*** Opening Data records ***

One subsystem of Generated by homology with MetaCyc database (JunGeng/Microbiota-D3), a genome-scale metabolic model of Streptococcus constellatus subsp. constellatus: 10 reactions and 4 genes.

- 3Z-dodec-3-enoyl-ACPs + Malonyl-acyl-carrierprotein- + H+ → 5Z-3-oxo-tetradec-5-enoyl-ACPs + Acyl carrier protein + CO2 in the system. (5Z)-3-oxo-tetradec-5-enoyl-[acyl-carrier-protein] synthase (EC 2.3.1.179, 2.3.1.41), encoded by fabF. PMID 11566998.
- 5Z-3-oxo-tetradec-5-enoyl-ACPs + NADPH + H+ → 3R-5Z-3-hydroxy-tetradec-5-enoyl-ACPs + NADP+ in the system. (5Z)-3-oxo-tetradec-5-enoyl-[acyl-carrier-protein] reductase (EC 1.1.1.100), encoded by fabG.
- 2E-5Z-tetradeca-2-5-dienoyl-ACPs + NADH + H+ → 5Z-tetradec-5-enoyl-ACPs + NAD+ in the system. (2E,5Z)-tetradeca-2,5-dienoyl-[acp] reductase (EC 1.3.1.9), encoded by I6J13_RS09120.
- 5Z-tetradec-5-enoyl-ACPs + Malonyl-acyl-carrierprotein- + H+ → 7Z-3-oxo-hexadec-7-enoyl-ACPs + Acyl carrier protein + CO2 in the system. (7Z)-3-oxo-hexadec-7-enoyl-[acp] synthase (EC 2.3.1.179, 2.3.1.41), encoded by fabF. PMID 11566998.
- 7Z-3-oxo-hexadec-7-enoyl-ACPs + NADPH + H+ → 3R-7Z-3-hydroxy-hexadec-7-enoyl-ACPs + NADP+ in the system. (7Z)-3-oxo-hexadec-7-enoyl-[acp] reductase (EC 1.1.1.100), encoded by fabG.
- 2E-7Z-hexadeca-2-7-dienoyl-ACPs + NADH + H+ → 7Z-hexadec-7-enoyl-ACPs + NAD+ in the system. (2E,7Z)-hexadeca-2,7-dienoyl-[acp] (EC 1.3.1.9), encoded by I6J13_RS09120.
- 7Z-hexadec-7-enoyl-ACPs + Malonyl-acyl-carrierprotein- + H+ → 9Z-3-oxo-octadec-9-enoyl-ACPs + Acyl carrier protein + CO2 in the system. (9Z)-3-oxo-octadec-9-enoyl-[acp] synthase (EC 2.3.1.179, 2.3.1.41), encoded by fabF. PMID 11566998.
- 9Z-3-oxo-octadec-9-enoyl-ACPs + NADPH + H+ → 3R-9Z-3-hydroxy-octadec-9-enoyl-ACPs + NADP+ in the system. (9Z)-3-oxo-octadec-9-enoyl-[acp] reductase (EC 1.1.1.100), encoded by fabG.
- D-3-Hydroxydodecanoyl-[acp] → (2E)-Dodecenoyl-[acp] + H2O in the system. (3R)-3-hydroxydodecanoyl dehydratase;(R)-3-hydroxydodecanoyl-[acp] dehydratase;(3R)-3-hydroxydodecanoyl-[acyl-carrier protein] dehydratase;(R)3-hydroxydodecanoyl-[acp]-[acyl-carrier protein]hydro-lyase (trans-dodeca-2-enoyl-[acyl-carrier-protein]-forming) (EC 2.3.1.86, 2.3.1.85, 4.2.1.59), encoded by fabZ.
- 2E-9Z-octadeca-2-9-dienoyl-ACPs + NADH + H+ → NAD+ + O-(S-(9Z)-octadecenoylpantetheine-4'-phosphoryl)-L-serine residue in the system. (2E,9Z)-octadeca-2,9-dienoyl-[acp] reductase (EC 1.3.1.9), encoded by I6J13_RS09120.

Subsystem: oleate biosynthesis IV (anaerobic)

*** Closing Data records ***

*Your instructions*: Please copy the line holding "- D-3-Hydroxydodecanoyl-[acp] →" and all lines after it to the end of the records, exactly, and nothing else.

*Result below*:
- D-3-Hydroxydodecanoyl-[acp] → (2E)-Dodecenoyl-[acp] + H2O in the system. (3R)-3-hydroxydodecanoyl dehydratase;(R)-3-hydroxydodecanoyl-[acp] dehydratase;(3R)-3-hydroxydodecanoyl-[acyl-carrier protein] dehydratase;(R)3-hydroxydodecanoyl-[acp]-[acyl-carrier protein]hydro-lyase (trans-dodeca-2-enoyl-[acyl-carrier-protein]-forming) (EC 2.3.1.86, 2.3.1.85, 4.2.1.59), encoded by fabZ.
- 2E-9Z-octadeca-2-9-dienoyl-ACPs + NADH + H+ → NAD+ + O-(S-(9Z)-octadecenoylpantetheine-4'-phosphoryl)-L-serine residue in the system. (2E,9Z)-octadeca-2,9-dienoyl-[acp] reductase (EC 1.3.1.9), encoded by I6J13_RS09120.

Subsystem: oleate biosynthesis IV (anaerobic)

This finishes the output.